Glycosaminoglycans co-administration enhance insulin-like growth factor-I neuroprotective and neuroregenerative activity in traumatic and genetic models of motor neuron disease: a review.
Int J Dev Neurosci. 2000 Jul-Aug;18(4-5):339-46. PMID: 10817918
Pharmacological Laboratories, Department of Medicine, Surgery and Odontoiatry, Faculty of Medicine, University of Milano, H. San Paolo, Via A. di Rudini' 8, 20142, Milano, Italy.

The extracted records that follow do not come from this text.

TPRKB
Homo sapiens, miEAA, miRTarBase mature

microRNAs (9):
hsa-miR-155-5p, hsa-miR-26b-5p, hsa-miR-4482-3p, hsa-miR-5003-3p, hsa-miR-5700, hsa-miR-627-3p, hsa-miR-7159-3p, hsa-miR-873-5p, hsa-miR-877-3p
Set: ATTENTION DEFICIT HYPERACTIVITY DISORDER
Species: Homo sapiens
Database: Enrichr library GWAS Catalog 2025
Set type: genes mapped to variants associated with a trait
Resource: https://www.ebi.ac.uk/gwas

Genes (94):
CRYGC IFNAR2 AK8 GRM5 CXCR4 EMP2 FEZF1 SPATA7 CLYBL MAN2A2 CHMP7 CFAP43 CREB5 GRIK4 UGT1A9 LRRC7 DUSP6 CDH13 CADPS2 REEP5 PCDH7 ZNF544 FERMT3 BMPR1B DPH6
DLC1 SLC9A9 STIP1 MEF2C GPC6 SEMA6D MAP1B PTPRF MOBP MMP24 FBXL16 ELOC TRIM51 ASTN2 FBN3 TMX3 PI4K2B ARNT2 PARD3B KPNA4 SEMA3A ATP2C2 LOXL2 TNFRSF10D TRPT1
PRAG1 OXER1 RANBP2 ELOVL6 ITGAE DNM1 SPAG16 CSRNP3 OCA2 SV2C MLIP NAPRT SORCS3 FOXP1 NT5DC3 FGF3 ZNF488 ARL14 PPM1F BCL11A TLL2 ITGA1 SOX5 TFEB FHIT
DENND5B UPF1 TNR TNFRSF10A RSPH3 ARSB SPDYE4 MYT1L CEP112 UNC5B EREG CSMD2 ANO3 ST3GAL3 FOXP2 NUCLEOLIN ITGA11 SUPT3H HAS3
GO term: somatostatin receptor activity
Species: Sus scrofa
Database: Gene Ontology annotations
Description: Combining with somatostatin to initiate a change in cell activity. Somatostatin is a peptide hormone that regulates the endocrine system by signaling via G protein-coupled somatostatin receptors. Somatostatin has two active forms produced by proteolytic cleavage: a 14 amino acid peptide (SST-14) and a 28 amino acid peptide (SST-28).
Identifier: GO:0004994
Synonyms: GHIH receptor activity; growth hormone-inhibiting hormone receptor activity; somatotrophin release inhibiting factor receptor activity; SRIF receptor activity; SST receptor activity
Parent terms: is a neuropeptide receptor activity
Aspect: molecular function
Evidence codes: IBA biological aspect of ancestor; IEA electronic annotation

Genes annotated directly (4):
- SSTR3 (somatostatin receptor 3): enables, IEA
- SSTR2 (somatostatin receptor 2): enables, IEA
- SSTR5 (somatostatin receptor 5): enables, IEA; IBA
- SSTR1 (somatostatin receptor 1): enables, IEA; IBA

In this report it is shown how glycosaminoglycans and insulin-like growth factor-I (IGF-I) promote muscle reinnervation and prevent motor neuron death in experimental models of motor neuron disease. Such effect appears to be mediated by insulin-like growth factor-1. The glycosaminoglycan moiety of proteoglycans is a constituent of the basal lamina active on nerve regeneration by means of the interaction with laminin and with several growth factors. We have previously shown that supplementation by means of subcutaneous injections of glycosaminoglycans affects neuronal degeneration and regeneration. In this study we report that following neonatal lesion of the rat sciatic nerve, glycosaminoglycan treatment promoted extensor digitorum longus muscle reinnervation with consequent improvement of muscle morphology. In saline-treated rats, reinnervation was only partial and there was a marked muscle fibre atrophy, whereas, glycosaminoglycan treatment of lesioned rats increased IGF-I mRNA and protein in the reinnervated muscle, and IGF-I and insulin-like growth factor binding protein-3 plasma levels. Similarly, treatment of lesioned rats with IGF-I promoted muscle reinnervation, and prevented muscle fibre atrophy, higher levels of IGF-I in the reinnervated muscle, of IGF-I, and insulin-like growth factor binding proteins in plasma. In the wobbler mouse IGF-I and glycosaminoglycans alone promote only a partial motor neuron survival and the preservation of forelimb function decays after 3 weeks of treatment. However when glycosaminoglycans and insulin-like growth factor are administered together the motor neuron disease in the wobbler mouse is halted and there is no more loss of motor neurons.